* Acyl-[acyl-carrier protein] <=> trans-2,3-Dehydroacyl-[acyl-carrier protein]. Acyl-[acyl-carrier protein] + NADP+ <=> trans-2,3-Dehydroacyl-[acyl-carrier protein] + NADPH + H+ (R01404, EC 1.3.1.-). Catalysed by fatty acid synthase, animal type: FASN1, FASN2, FASN3; mitochondrial enoyl-[acyl-carrier protein] reductase / trans-2-enoyl-CoA reductase: 6549270.
* D-Xylose <=> D-Xylonolactone. D-Xylose + NADP+ <=> D-Xylonolactone + NADPH + H+ (R01430, EC 1.1.1.179). Catalysed by dihydrodiol dehydrogenase / D-xylose 1-dehydrogenase (NADP): 6541366, 6541604, 6547628.
* D-Xylose <=> Xylitol. Xylitol + NADP+ <=> D-Xylose + NADPH + H+ (R01431, EC 1.1.1.21). Catalysed by aldehyde reductase: ARY, 6543344, Akr1B, 6544727, 6546411, 6546412.
* Deoxycytidine <=> dCMP. dCMP + H2O <=> Deoxycytidine + Orthophosphate (R01664, EC 3.1.3.5, 3.1.3.89). Catalysed by 5'-nucleotidase: 6547355, Nt5b; 5'-deoxynucleotidase: 6540845; 5'-nucleotidase: 6548188, 6548189, veil.
* Deoxycytidine <=> dCMP. ATP + Deoxycytidine <=> ADP + dCMP (R01666, EC 2.7.1.145). Catalysed by deoxynucleoside kinase: 6554072.
* Pyridoxal <=> Pyridoxamine. Pyridoxamine + H2O + Oxygen <=> Pyridoxal + Ammonia + Hydrogen peroxide (R01710, EC 1.4.3.5). Catalysed by pyridoxamine 5'-phosphate oxidase: sgll, 6553232.
* Pyridoxal <=> Pyridoxine. Pyridoxine + Oxygen <=> Pyridoxal + Hydrogen peroxide (R01711, EC 1.4.3.5). Catalysed by pyridoxamine 5'-phosphate oxidase: sgll, 6553232.
* (R)-S-Lactoylglutathione <=> (R)-Lactate. (R)-S-Lactoylglutathione + H2O <=> Glutathione + (R)-Lactate (R01736, EC 3.1.2.6). Catalysed by hydroxyacylglutathione hydrolase: tzn (6546122).
* D-Sorbitol <=> alpha-D-Glucose. D-Sorbitol + NADP+ <=> alpha-D-Glucose + NADPH + H+ (R01787, EC 1.1.1.21). Catalysed by aldehyde reductase: ARY, 6543344, Akr1B, 6544727, 6546411, 6546412.
* D-Glucosamine <=> D-Glucosamine 6-phosphate. ATP + D-Glucosamine <=> ADP + D-Glucosamine 6-phosphate (R01961, EC 2.7.1.1). Catalysed by hexokinase: 6549026, Hex-A, Hex-t2, Hex-t1.
* Imidazole-4-acetaldehyde <=> Imidazole-4-acetate. Imidazole-4-acetaldehyde + NAD+ + H2O <=> Imidazole-4-acetate + NADH + H+ (R04065, EC 1.2.1.3). Catalysed by aldehyde dehydrogenase (NAD+): Aldh, 6555046; aldehyde dehydrogenase family 7 member A1: Aldh7A1.
* N-Methylhistamine <=> Methylimidazole acetaldehyde. N-Methylhistamine + H2O + Oxygen <=> Methylimidazole acetaldehyde + Ammonia + Hydrogen peroxide (R04674, EC 1.4.3.4). Catalysed by monoamine oxidase: shps.
* 5alpha-Pregnane-3,20-dione <=> Progesterone. 5alpha-Pregnane-3,20-dione + NADP+ <=> Progesterone + NADPH + H+ (R02208, EC 1.3.1.22). Catalysed by 3-oxo-5-alpha-steroid 4-dehydrogenase 3 / polyprenol reductase: 6543492.
* Arachidonate <=> Phosphatidylcholine. Phosphatidylcholine + H2O <=> 1-Acyl-sn-glycero-3-phosphocholine + Arachidonate (R01317, EC 3.1.1.4). Catalysed by secretory phospholipase A2: 6541843, sPLA2, GXIVsPLA2, GIIIspla2, 6551099, 6554873; calcium-independent phospholipase A2: iPLA2-VIA.
* Prostaglandin D2 <=> Prostaglandin H2. Prostaglandin H2 <=> Prostaglandin D2 (R02266, EC 5.3.99.2). Catalysed by prostaglandin-H2 D-isomerase / glutathione transferase: GstS1.
* Nicotinamide-beta-riboside <=> Nicotinamide. Nicotinamide-beta-riboside + Orthophosphate <=> Nicotinamide + alpha-D-Ribose 1-phosphate (R02294, EC 2.4.2.1). Catalysed by purine-nucleoside phosphorylase: 6546500, 6547895.
* Nicotinamide-beta-riboside <=> Nicotinamide D-ribonucleotide. Nicotinamide D-ribonucleotide + H2O <=> Nicotinamide-beta-riboside + Orthophosphate (R02323, EC 3.1.3.5). Catalysed by 5'-nucleotidase: 6547355, Nt5b; 5'-nucleotidase: 6548188, 6548189, veil.
* Nicotinamide D-ribonucleotide <=> NAD+. ATP + Nicotinamide D-ribonucleotide <=> Diphosphate + NAD+ (R00137, EC 2.7.7.1, 2.7.7.18). Catalysed by nicotinamide mononucleotide adenylyltransferase: Nmnat.
* Bilirubin <=> Bilirubin beta-diglucuronide. 2 UDP-glucuronate + Bilirubin <=> 2 UDP + Bilirubin beta-diglucuronide (R02389, EC 2.4.1.17). Catalysed by glucuronosyltransferase: Ugt36A1, Ugt307A1, Ugt316A1, Ugt317A1, 6547627, Ugt49B1, Ugt49C1, Ugt37C2, Ugt36D1, Ugt36F1, Ugt36E1, Ugt301D1, Ugt303A1, Ugt304A1, Ugt35A1, Ugt302K1, Ugt35C1, Ugt49B2, 6553711, Ugt35D1.
* Bilirubin <=> Biliverdin. Bilirubin + NAD+ <=> Biliverdin + NADH + H+ (R02391, EC 1.3.1.24). Catalysed by biliverdin reductase / flavin reductase: 6552273.
* Bilirubin <=> Biliverdin. Bilirubin + NADP+ <=> Biliverdin + NADPH + H+ (R02393, EC 1.3.1.24). Catalysed by biliverdin reductase / flavin reductase: 6552273.
* Cysteamine <=> Hypotaurine. Cysteamine + Oxygen <=> Hypotaurine (R02467, EC 1.13.11.19). Catalysed by cysteamine dioxygenase: 6543672.
* Deoxycytidine <=> Deoxyuridine. Deoxycytidine + H2O <=> Deoxyuridine + Ammonia (R02485, EC 3.5.4.5). Catalysed by cytidine deaminase: 6541894, 6541935, 6542688.
* Deoxyuridine <=> dUMP. ATP + Deoxyuridine <=> ADP + dUMP (R02099, EC 2.7.1.145). Catalysed by deoxynucleoside kinase: 6554072.
* Deoxyuridine <=> dUMP. dUMP + H2O <=> Deoxyuridine + Orthophosphate (R02102, EC 3.1.3.5, 3.1.3.89). Catalysed by 5'-nucleotidase: 6547355, Nt5b; 5'-deoxynucleotidase: 6540845; 5'-nucleotidase: 6548188, 6548189, veil.
* Deoxyuridine <=> Uracil. Deoxyuridine + Orthophosphate <=> Uracil + 2-Deoxy-D-ribose 1-phosphate (R02484, EC 2.4.2.3, 2.4.2.1). Catalysed by uridine phosphorylase: 6541033, 6547358, 6555051; purine-nucleoside phosphorylase: 6546500, 6547895.
* Cinnamoyl-CoA <=> trans-Cinnamate. ATP + trans-Cinnamate + CoA <=> AMP + Diphosphate + Cinnamoyl-CoA (R02255, EC 6.2.1.12). Catalysed by 4-coumarate--CoA ligase: 6546805, pdgy, 6555023.
* (R)-Lactaldehyde <=> Methylglyoxal. (R)-Lactaldehyde + NAD+ <=> Methylglyoxal + NADH + H+ (R02527, EC 1.1.1.79). Catalysed by glyoxylate/hydroxypyruvate reductase: 6548261, 6548748, 6548749, 6552740.
* (R)-S-Lactoylglutathione <=> Methylglyoxal. (R)-S-Lactoylglutathione <=> Glutathione + Methylglyoxal (R02530, EC 4.4.1.5). Catalysed by lactoylglutathione lyase: Glo1 (6543037).
* Prostaglandin E2 <=> Prostaglandin H2. Prostaglandin H2 <=> Prostaglandin E2 (R02265, EC 5.3.99.3). Catalysed by microsomal prostaglandin-E synthase 2: Su(P) (6544217); cytosolic prostaglandin-E synthase: p23 (6552425).
* N-Trimethyl-2-aminoethylphosphonate <=> CMP-N-trimethyl-2-aminoethylphosphonate. CTP + N-Trimethyl-2-aminoethylphosphonate <=> Diphosphate + CMP-N-trimethyl-2-aminoethylphosphonate (R02590, EC 2.7.7.15). Catalysed by choline-phosphate cytidylyltransferase: Pcyt1, Pcyt2.
* CMP-N-trimethyl-2-aminoethylphosphonate <=> Diacylglyceryl-N-trimethyl-2-aminoethylphosphonate. CMP-N-trimethyl-2-aminoethylphosphonate + 1,2-Diacyl-sn-glycerol <=> CMP + Diacylglyceryl-N-trimethyl-2-aminoethylphosphonate (R04922, EC 2.7.8.2). Catalysed by choline/ethanolamine phosphotransferase: bbc.
* beta-D-Fructose 6-phosphate <=> alpha-D-Glucose 6-phosphate. alpha-D-Glucose 6-phosphate <=> beta-D-Fructose 6-phosphate (R02740, EC 5.3.1.9). Catalysed by glucose-6-phosphate isomerase: Pgi.
* 2-Deoxy-D-ribose 1-phosphate <=> 2-Deoxy-D-ribose 5-phosphate (R02749, EC 5.4.2.7). Catalysed by phosphoglucomutase / phosphopentomutase: 6549059.
* 2-Deoxy-D-ribose 5-phosphate <=> D-Glyceraldehyde 3-phosphate. 2-Deoxy-D-ribose 5-phosphate <=> D-Glyceraldehyde 3-phosphate + Acetaldehyde (R01066, EC 4.1.2.4). Catalysed by deoxyribose-phosphate aldolase: Dera (6546547).
* 2-Deoxy-D-ribose 5-phosphate <=> Deoxyribose. 2-Deoxy-D-ribose 5-phosphate + ADP <=> Deoxyribose + ATP (R02750, EC 2.7.1.15). Catalysed by ribokinase: 26526429, 6555676.
* P1,P4-Bis(5'-xanthosyl) tetraphosphate <=> XTP. P1,P4-Bis(5'-xanthosyl) tetraphosphate + H2O <=> XTP + Xanthosine 5'-phosphate (R02805, EC 3.6.1.17). Catalysed by bis(5'-nucleosidyl)-tetraphosphatase: Apf.
* XTP <=> Xanthosine 5'-phosphate. XTP + H2O <=> Xanthosine 5'-phosphate + Diphosphate (R02720, EC 3.6.1.66). Catalysed by XTP/dITP diphosphohydrolase: 6540873.
* 5-Hydroxyindoleacetaldehyde <=> Serotonin. Serotonin + H2O + Oxygen <=> 5-Hydroxyindoleacetaldehyde + Ammonia + Hydrogen peroxide (R02908, EC 1.4.3.4). Catalysed by monoamine oxidase: shps.
* Pantetheine <=> Pantetheine 4'-phosphate. ATP + Pantetheine <=> ADP + Pantetheine 4'-phosphate (R02971, EC 2.7.1.33). Catalysed by type II pantothenate kinase: 6540704, fbl.
* Leukotriene B4 <=> Leukotriene A4. Leukotriene A4 + H2O <=> Leukotriene B4 (R03057, EC 3.3.2.6). Catalysed by leukotriene-A4 hydrolase: 6549259.
* 3-Mercaptolactate <=> Mercaptopyruvate. 3-Mercaptolactate + NAD+ <=> Mercaptopyruvate + NADH + H+ (R03104, EC 1.1.1.27). Catalysed by L-lactate dehydrogenase: 6545076, 6549180.
* 4-Trimethylammoniobutanal <=> 4-Trimethylammoniobutanoate. 4-Trimethylammoniobutanal + NAD+ + H2O <=> 4-Trimethylammoniobutanoate + NADH + H+ (R03283, EC 1.2.1.3). Catalysed by aldehyde dehydrogenase (NAD+): Aldh, 6555046; aldehyde dehydrogenase family 7 member A1: Aldh7A1.
* 4-Trimethylammoniobutanoate <=> Carnitine. 4-Trimethylammoniobutanoate + 2-Oxoglutarate + Oxygen <=> Carnitine + Succinate + CO2 (R02397, EC 1.14.11.1). Catalysed by gamma-butyrobetaine dioxygenase: 6549465, 6550626, 6555792.
* Pseudouridine <=> Pseudouridine 5'-phosphate. ATP + Pseudouridine <=> ADP + Pseudouridine 5'-phosphate (R03315, EC 2.7.1.83). Catalysed by pseudouridylate synthase / pseudouridine kinase: 6542034.
* Protein lysine <=> Procollagen 5-hydroxy-L-lysine. Protein lysine + 2-Oxoglutarate + Oxygen <=> Procollagen 5-hydroxy-L-lysine + Succinate + CO2 (R03376, EC 1.14.11.4). Catalysed by procollagen-lysine,2-oxoglutarate 5-dioxygenase, invertebrate: Plod (6543814).
* Procollagen 5-hydroxy-L-lysine <=> 5-(D-Galactosyloxy)-L-lysine-procollagen. UDP-alpha-D-galactose + Procollagen 5-hydroxy-L-lysine <=> UDP + 5-(D-Galactosyloxy)-L-lysine-procollagen (R03380, EC 2.4.1.50). Catalysed by collagen beta-1,O-galactosyltransferase: 26526048.
* L-Hydroxylysine <=> 5-Phosphooxy-L-lysine. GTP + L-Hydroxylysine <=> GDP + 5-Phosphooxy-L-lysine (R03378, EC 2.7.1.81). Catalysed by hydroxylysine kinase: 6549175.
* 1-(1-Alkenyl)-sn-glycero-3-phosphoethanolamine <=> sn-Glycero-3-phosphoethanolamine. 1-(1-Alkenyl)-sn-glycero-3-phosphoethanolamine + H2O <=> Aldehyde + sn-Glycero-3-phosphoethanolamine (R03415, EC 3.3.2.2). Catalysed by alkenylglycerophosphocholine hydrolase: 26525967.
* N6,N6,N6-Trimethyl-L-lysine <=> (3S)-3-Hydroxy-N6,N6,N6-trimethyl-L-lysine. N6,N6,N6-Trimethyl-L-lysine + 2-Oxoglutarate + Oxygen <=> (3S)-3-Hydroxy-N6,N6,N6-trimethyl-L-lysine + Succinate + CO2 (R03451, EC 1.14.11.8). Catalysed by trimethyllysine dioxygenase: Tmlh (6553722).
* Phylloquinone <=> Vitamin K1 epoxide. Phylloquinone + Oxidized dithiothreitol + H2O <=> Vitamin K1 epoxide + Dithiothreitol (R03511, EC 1.17.4.4). Catalysed by vitamin-K-epoxide reductase (warfarin-sensitive): Vkor (6548496).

Aim of the task:
Copy exactly the stretch of data above from the line with "<=> dUMP. dUMP" through the line with "6555051; purine-nucleoside phosphorylase: 6546500, 6547895.", and omit all other lines.

Solution for this exercise:
* Deoxyuridine <=> dUMP. dUMP + H2O <=> Deoxyuridine + Orthophosphate (R02102, EC 3.1.3.5, 3.1.3.89). Catalysed by 5'-nucleotidase: 6547355, Nt5b; 5'-deoxynucleotidase: 6540845; 5'-nucleotidase: 6548188, 6548189, veil.
* Deoxyuridine <=> Uracil. Deoxyuridine + Orthophosphate <=> Uracil + 2-Deoxy-D-ribose 1-phosphate (R02484, EC 2.4.2.3, 2.4.2.1). Catalysed by uridine phosphorylase: 6541033, 6547358, 6555051; purine-nucleoside phosphorylase: 6546500, 6547895.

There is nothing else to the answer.